1996 Annual Report on the Environment and Natural Resources
(01/97, En, Es) See also Environment and Natural Resources
Preface
During the past two years, the Bank has broadened its focus on the environmental front. Propelled by the mandate imparted by the Eighth Replenishment in 1994, we have integrated our environmental objectives more completely with those of the Bank's goals of combating poverty and supporting equitable social and economic development in Latin America and the Caribbean. Increasingly, Bank lending is concentrating on the priority areas of poverty reduction, human capital formation, rural poverty and sustainable agriculture, integrated natural resources management and the environment, urban development, economic and financial modernization and integration, and strengthening civil society and democratic institutions. Over the next three years, some $10 billion in projects have been identified that support the goals of sustainable development. This year's Annual Report of the Bank's Committee on Environment and Social Impact highlights some of the more significant steps we have taken in this direction during last year.
In 1996, the IDB and the Multilateral Investment Fund approved 12 environmental and natural resources loans for a total of $815 million, up from $796 million a year earlier. In addition, the Bank approved 50 technical cooperations for a total of $27 million reflecting an emphasis on policy formulation, management and the design of institutional and legal frameworks. Environmental projects covered sanitation and sewerage, potable water, wastewater treatment and flood control in urban areas and three major sustainable natural resources management projects totaling $129 million in Colombia, Nicaragua, and the Peten region of Guatemala. Special emphasis has been given to poverty and social equity which are targeted to receive 40% of the Bank's lending. In 1996, the Bank approved 40 operations in the social area totaling $2.7 billion. As the composition of the Bank's lending shifted in response to the new mandates of the Eighth Replenishment, we found it necessary to design new approaches to ensure the environmental quality of Bank projects. For the past 15 years, the Bank's Environment Committee (CMA) reviewed IDB operations, classifying them for potential environmental impact and indicating measures to mitigate harm. In 1996, the CMA's scope was broadened to include the social impacts of IDB-financed projects, and its name was changed to the Committee on Environment and Social Impact (CESI). The new review process underscores the Bank's commitment to ensure that all future operations, not only address environmental issues and opportunities, but also take serious steps to assess, prevent, reduce and mitigate the adverse effects they might have on low-income people, women, indigenous communities, minorities and other vulnerable groups. The CESI provides a tool to address environmental and social issues at an early stage in the project preparation cycle, and thereby, offers an opportunity to shape the design and content of operations in order to enhance their social and environmental sustainability.
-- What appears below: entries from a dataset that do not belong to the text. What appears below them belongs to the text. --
One subsystem of iYL1228 strain model KP12778, a genome-scale metabolic model of Klebsiella pneumoniae strain KP12778: 42 reactions and 29 genes.

- ATP C10H12N5O13P3 [cytosol] + Core oligosaccharide lipid A [cytosol] + H2O [cytosol] → ADP C10H12N5O10P2 [cytosol] + Core oligosaccharide lipid A [periplasm] + H+ [cytosol] + Phosphate [cytosol]. Core oligosaccharide lipid A transport via ABC system (periplasm), encoded by msbA.
- Core oligosaccharide lipid A + Undecaprenyl phosphate-4-amino-4-deoxy-L-arabinose → 4-Amino-4-deoxy-L-arabinose modified core oligosaccharide lipid A + Undecaprenyl phosphate in the periplasm. 4-amino-4-deoxy-L-arabinotransferase (LPS lipid A modification, periplasmic face of membrane)), encoded by arnT.
- Undecaprenyl phosphate [periplasm] → Undecaprenyl phosphate [cytosol]. Undecaprenyl phosphate transport (cytoplasm to periplasm), no gene assigned.
- Undecaprenyl-diphospho N-acetylglucosamine-N-acetylmannosaminuronate-N-acetamido-4,6-dideoxy-D-galactose [cytosol] → Undecaprenyl-diphospho N-acetylglucosamine-N-acetylmannosaminuronate-N-acetamido-4,6-dideoxy-D-galactose [periplasm]. Enterobacterial common antigen transferase (flippase, cytoplasm to periplasm), encoded by wzx.
- 2 Undecaprenyl-diphospho N-acetylglucosamine-N-acetylmannosaminuronate-N-acetamido-4,6-dideoxy-D-galactose → (enterobacterial common antigen)x2 undecaprenyl-diphosphate + H+ + Undecaprenyl diphosphate in the periplasm. Enterobacterial common antigen polymerase (periplasm), encoded by wzz and wzy.
- (enterobacterial common antigen)x2 undecaprenyl-diphosphate + Undecaprenyl-diphospho N-acetylglucosamine-N-acetylmannosaminuronate-N-acetamido-4,6-dideoxy-D-galactose → (enterobacterial common antigen)x3 undecaprenyl-diphosphate + H+ + Undecaprenyl diphosphate in the periplasm. Enterobacterial common antigen polymerase (periplasm), encoded by wzz and wzy.
- (enterobacterial common antigen)x3 undecaprenyl-diphosphate + Undecaprenyl-diphospho N-acetylglucosamine-N-acetylmannosaminuronate-N-acetamido-4,6-dideoxy-D-galactose → (enterobacterial common antigen)x4 undecaprenyl-diphosphate + H+ + Undecaprenyl diphosphate in the periplasm. Enterobacterial common antigen polymerase (periplasm), encoded by wzz and wzy.
- NAD+ + UDPgalacturonate ⇌ 2 H+ + NADH + UDP-D-glucuronate in the cytosol. UDP-galacturonate 4-epimerase, encoded by uge.
- NAD+ + UDP-D-glucuronate → CO2 + NADH + UDP-4-keto-pyranose in the cytosol. UDP-glucuronate C-4'' decarboxylase (EC 1.1.1.305), encoded by yfbG.
- L-Glutamate + UDP-4-keto-pyranose ⇌ 2-Oxoglutarate + Uridine 5''-diphospho-{beta}-4-deoxy-4-amino-L-arabinose in the cytosol. UDP-4''-ketopentose:UDP-4-amino-4-deoxy-L-arabinose aminotransferase (EC 2.6.1.87), encoded by yfbE.
- 10-Formyltetrahydrofolate + Uridine 5''-diphospho-{beta}-4-deoxy-4-amino-L-arabinose → H+ + 5,6,7,8-Tetrahydrofolate + Uridine 5''-diphospho-{beta}-4-deoxy-4-formamido-L-arabinose in the cytosol. UDP-L-Ara4N formyltransferase (EC 2.1.2.13), encoded by yfbG.
- KDO(2)-lipid IV(A) [periplasm] → KDO(2)-lipid IV(A) [extracellular space]. KDO(2)-lipid IV A transport via vector (periplasm to extracellular), no gene assigned.
- D-Arabinose 5-phosphate + H2O + Phosphoenolpyruvate → 3-Deoxy-D-manno-octulosonate 8-phosphate + Phosphate in the cytosol. 3-deoxy -D-manno-octulosonic -acid 8-phosphate synthase (EC 2.5.1.55), encoded by kdsA.
- H2O + 3-Deoxy-D-manno-octulosonate 8-phosphate → 3-Deoxy-D-manno-2-octulosonate + Phosphate in the cytosol. 3-deoxy-manno-octulosonate-8-phosphatase (EC 3.1.3.45), encoded by yrbI.
- CTP C9H12N3O14P3 + 3-Deoxy-D-manno-2-octulosonate → CMP-3-deoxy-D-manno-octulosonate + Diphosphate in the cytosol. 3-deoxy-manno-octulosonate cytidylyltransferase (EC 2.7.7.38), encoded by kdsB.
- CMP-3-deoxy-D-manno-octulosonate + 2,3,2'3'-Tetrakis(beta-hydroxymyristoyl)-D-glucosaminyl-1,6-beta-D-glucosamine 1,4'-bisphosphate → CMP C9H12N3O8P + H+ + KDO-lipid IV(A) in the cytosol. 3-deoxy-D-manno-octulosonic acid transferase (EC 2.4.99.12), encoded by waaA.
- CMP-3-deoxy-D-manno-octulosonate + KDO-lipid IV(A) → CMP C9H12N3O8P + H+ + KDO(2)-lipid IV(A) in the cytosol. 3-deoxy-D-manno-octulosonic acid transferase (EC 2.4.99.13), encoded by waaA.
- Dodecanoyl-ACP (n-C12:0ACP) + KDO(2)-lipid IV(A) → Acyl carrier protein + KDO(2)-lipid IV(A) with laurate in the cytosol. Endotoxin Synthesis (lauroyl transferase) (EC 2.3.1.241), encoded by htrB.
- (R)-3-Hydroxytetradecanoyl-[acyl-carrier protein] + UDP-N-acetyl-D-glucosamine ⇌ Acyl carrier protein + UDP-3-O-(3-hydroxytetradecanoyl)-N-acetylglucosamine in the cytosol. UDP-N-acetylglucosamine acyltransferase (EC 2.3.1.129), encoded by lpxA.
- H2O + UDP-3-O-(3-hydroxytetradecanoyl)-N-acetylglucosamine → Acetate + UDP-3-O-(3-hydroxytetradecanoyl)-D-glucosamine in the cytosol. UDP-3-O-acetylglucosamine deacetylase (EC 3.5.1.108), encoded by lpxC.
- (R)-3-Hydroxytetradecanoyl-[acyl-carrier protein] + UDP-3-O-(3-hydroxytetradecanoyl)-D-glucosamine → Acyl carrier protein + H+ + UDP-2,3-bis(3-hydroxytetradecanoyl)glucosamine in the cytosol. UDP-3-O-(3-hydroxymyristoyl)glucosamine acyltransferase (EC 2.3.1.191), encoded by lpxD.
- 2,3-Bis(3-hydroxytetradecanoyl)-beta-D-glucosaminyl 1-phosphate + UDP-2,3-bis(3-hydroxytetradecanoyl)glucosamine → H+ + Lipid A Disaccharide + UDP C9H11N2O12P2 in the cytosol. Lipid A disaccaride synthase (EC 2.4.1.182), encoded by lpxB.
- H2O + UDP-2,3-bis(3-hydroxytetradecanoyl)glucosamine → 2 H+ + 2,3-Bis(3-hydroxytetradecanoyl)-beta-D-glucosaminyl 1-phosphate + UMP C9H11N2O9P in the cytosol. UDP-sugar hydrolase (EC 3.6.1.54), encoded by ybbF.
- KDO(2)-lipid IV(A) with laurate + Myristoyl-ACP (n-C14:0ACP) → Acyl carrier protein + KDO(2)-lipid (A) in the cytosol. Endotoxin Synthesis (myristoyl transferase) (EC 2.3.1.243), encoded by msbB.
- ADP-L-glycero-D-manno-heptose + KDO(2)-lipid (A) → ADP C10H12N5O10P2 + H+ + Heptosyl-kdo2-lipidA in the cytosol. Heptosyltransferase I (LPS core synthesis) (EC 2.4), encoded by waaC.
- ADP-L-glycero-D-manno-heptose + Heptosyl-kdo2-lipidA → ADP C10H12N5O10P2 + H+ + Heptosyl-heptosyl-kdo2-lipidA in the cytosol. Heptosyltransferase II (LPS core synthesis) (EC 2), encoded by waaF.
- ATP C10H12N5O13P3 [cytosol] + H2O [cytosol] + KDO(2)-lipid (A) [cytosol] → ADP C10H12N5O10P2 [cytosol] + H+ [cytosol] + KDO(2)-lipid (A) [periplasm] + Phosphate [cytosol]. Lipid A transport via ABC system (periplasm), encoded by msbA.
- KDO(2)-lipid (A) + Phosphatidylethanolamine (dihexadec-9enoyl, n-C16:1) → 1,2-Diacyl-sn-glycerol (dihexadec-9-enoyl, n-C16:1) + Phosphoethanolamine KDO(2)-lipid (A) in the periplasm. Phosphoethanolamine transferase (c-C16:1), encoded by yhjW.
- KDO(2)-lipid (A) + Phosphatidylethanolamine (dioctadec-11-enoyl, n-C18:1) → 1,2-Diacyl-sn-glycerol (dioctadec-11-enoyl, n-C18:1) + Phosphoethanolamine KDO(2)-lipid (A) in the periplasm. Phosphoethanolamine transferase (c-C16:1), encoded by yhjW.
- Cis-hexadec-9-enoyl-[acyl-carrier protein] (n-C16:1) + KDO(2)-lipid IV(A) → Acyl carrier protein + KDO(2)-lipid IV(A) with palmitoleoyl in the cytosol. Endotoxin Synthesis (palmitoleoyl ACP), encoded by KPN_01167.
- KDO(2)-lipid IV(A) with palmitoleoyl + Myristoyl-ACP (n-C14:0ACP) → Acyl carrier protein + Cold adapted KDO(2)-lipid (A) in the cytosol. Endotoxin Synthesis (myristoyl transferase), encoded by msbB.
- ATP C10H12N5O13P3 [cytosol] + H2O [cytosol] + Cold adapted KDO(2)-lipid (A) [cytosol] → ADP C10H12N5O10P2 [cytosol] + H+ [cytosol] + Cold adapted KDO(2)-lipid (A) [periplasm] + Phosphate [cytosol]. Lipid (cold) A transport via ABC system (periplasm), encoded by msbA.
- Cold adapted KDO(2)-lipid (A) [periplasm] → Cold adapted KDO(2)-lipid (A) [extracellular space]. Cold lipid A transport via vector (periplasm to extracellular), no gene assigned.
- Core oligosaccharide lipid A + H+ + Hexadecanoate (n-C16:0) → H2O + Hepta-acylated core oligosaccharide lipid A (E. coli) in the extracellular space. Core oligosaccharide lipid A:hexadecanoate transferase (n-C16:0) (extracellular membrane), encoded by crcA.
- H+ + Hexadecanoate (n-C16:0) + KDO(2)-lipid (A) → H2O + Hepta-acylated KDO(2)-lipid (A) in the extracellular space. Lipid A:hexadecanoate transferase (n-C16:0) (extracellular membrane), encoded by crcA.
- Sedoheptulose 7-phosphate → D-Glycero-D-manno-heptose 7-phosphate in the cytosol. Sedoheptulose 7-phosphate isomerase (EC 5.3.1.28), encoded by lpcA.
- ATP C10H12N5O13P3 + D-Glycero-D-manno-heptose 7-phosphate → ADP C10H12N5O10P2 + D-Glycero-D-manno-heptose 1,7-bisphosphate + H+ in the cytosol. D-glycero-D-manno-heptose 7-phosphate kinase, encoded by ygiE.
- D-Glycero-D-manno-heptose 1,7-bisphosphate + H2O → D-Glycero-D-manno-heptose 1-phosphate + Phosphate in the cytosol. D-glycero-D-manno-heptose 1,7-bisphosphate phosphatase, encoded by gmhB.
- ATP C10H12N5O13P3 + D-Glycero-D-manno-heptose 1-phosphate + H+ → ADP-D-glycero-D-manno-heptose + Diphosphate in the cytosol. D-glycero-D-manno-hepose 1-phosphate adenyltransferase (EC 2.7.7.70), encoded by ygiE.
- ADP-D-glycero-D-manno-heptose → ADP-L-glycero-D-manno-heptose in the cytosol. ADP-D-glycero-D-manno-heptose epimerase (EC 5.1.3.20), encoded by hldD.
- ADP-L-glycero-D-manno-heptose + Phospho-heptosyl-heptosyl-kdo2-lipidA → ADP C10H12N5O10P2 + H+ + Heptosyl-phospho-heptosyl-heptosyl-kdo2-lipidA in the cytosol. Heptosyltransferase III (LPS core synthesis), encoded by waaQ.
- H2O + Undecaprenyl phosphate-4-amino-4-formyl-L-arabinose → Formate + Undecaprenyl phosphate-4-amino-4-deoxy-L-arabinose in the cytosol. Undecaprenyl phosphate-L-Ara4FN formylase, no gene assigned.

Genes: hldD, msbA, wzz, wzy, wzx, htrB, msbB, KPN_01167, uge, ygiE, gmhB, waaC, waaF, waaQ, kdsB, yrbI, kdsA, arnT, crcA, lpxB, waaA, yhjW, lpcA, lpxD, lpxA, yfbG, yfbE, lpxC, ybbF

Subsystem: Lipopolysaccharide Biosynthesis / Recycling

In tandem with a strengthened internal review, the Bank is identifying methodologies and strategies to guide the staff and borrowing countries in their efforts to address critical problems in environmental and natural resource management. Now we face the task of integrating the lessons of environmental assessment into our search for solutions to the critical problems of social equity and the reduction of poverty. To provide an orientation to future operations, the Environment Division of the Social Programs and Sustainable Development Department is preparing innovative strategies to be considered by the Bank's senior management and the Board of Executive Directors. The thrust of the new water resources management strategy, which is designed to help countries improve their ability to allocate and conserve water and reduce conflicts among uses, will be an integrated approach to problem solving, rather than the individual project procedure of the past. The strategy for coastal and marine resources, which represents a new focus for Bank activities, also aims at developing integrated programs to meet economic, social and environmental needs. A new strategy for rural development will call for linking programs with measures to conserve natural resources and the elimination of a negative bias toward the rural sector. These strategies, which are built upon Bank experience, broad consultation and an analysis of state-of-the-art concepts, will be implemented through Bank lending activities, technical assistance and broad outreach and dissemination efforts as the Bank engages the regional actors in a dialogue on these topics. The recently established Sustainable Markets for Sustainable Energy Program embodies this effort to bring new ideas and practices to the region in the form of pilot projects for energy efficient technologies and practices and sources of clean energy.
Through its lending program, strategies, technical assistance programs and outreach efforts, the IDB and its member countries are exploring the complex issues related to sustainable development. Drawing forth lessons and ideas to guide our common action is clearly a dynamic process of learning, testing, applying and exchanging knowledge and is one of the central roles for a regional institution such as the IDB.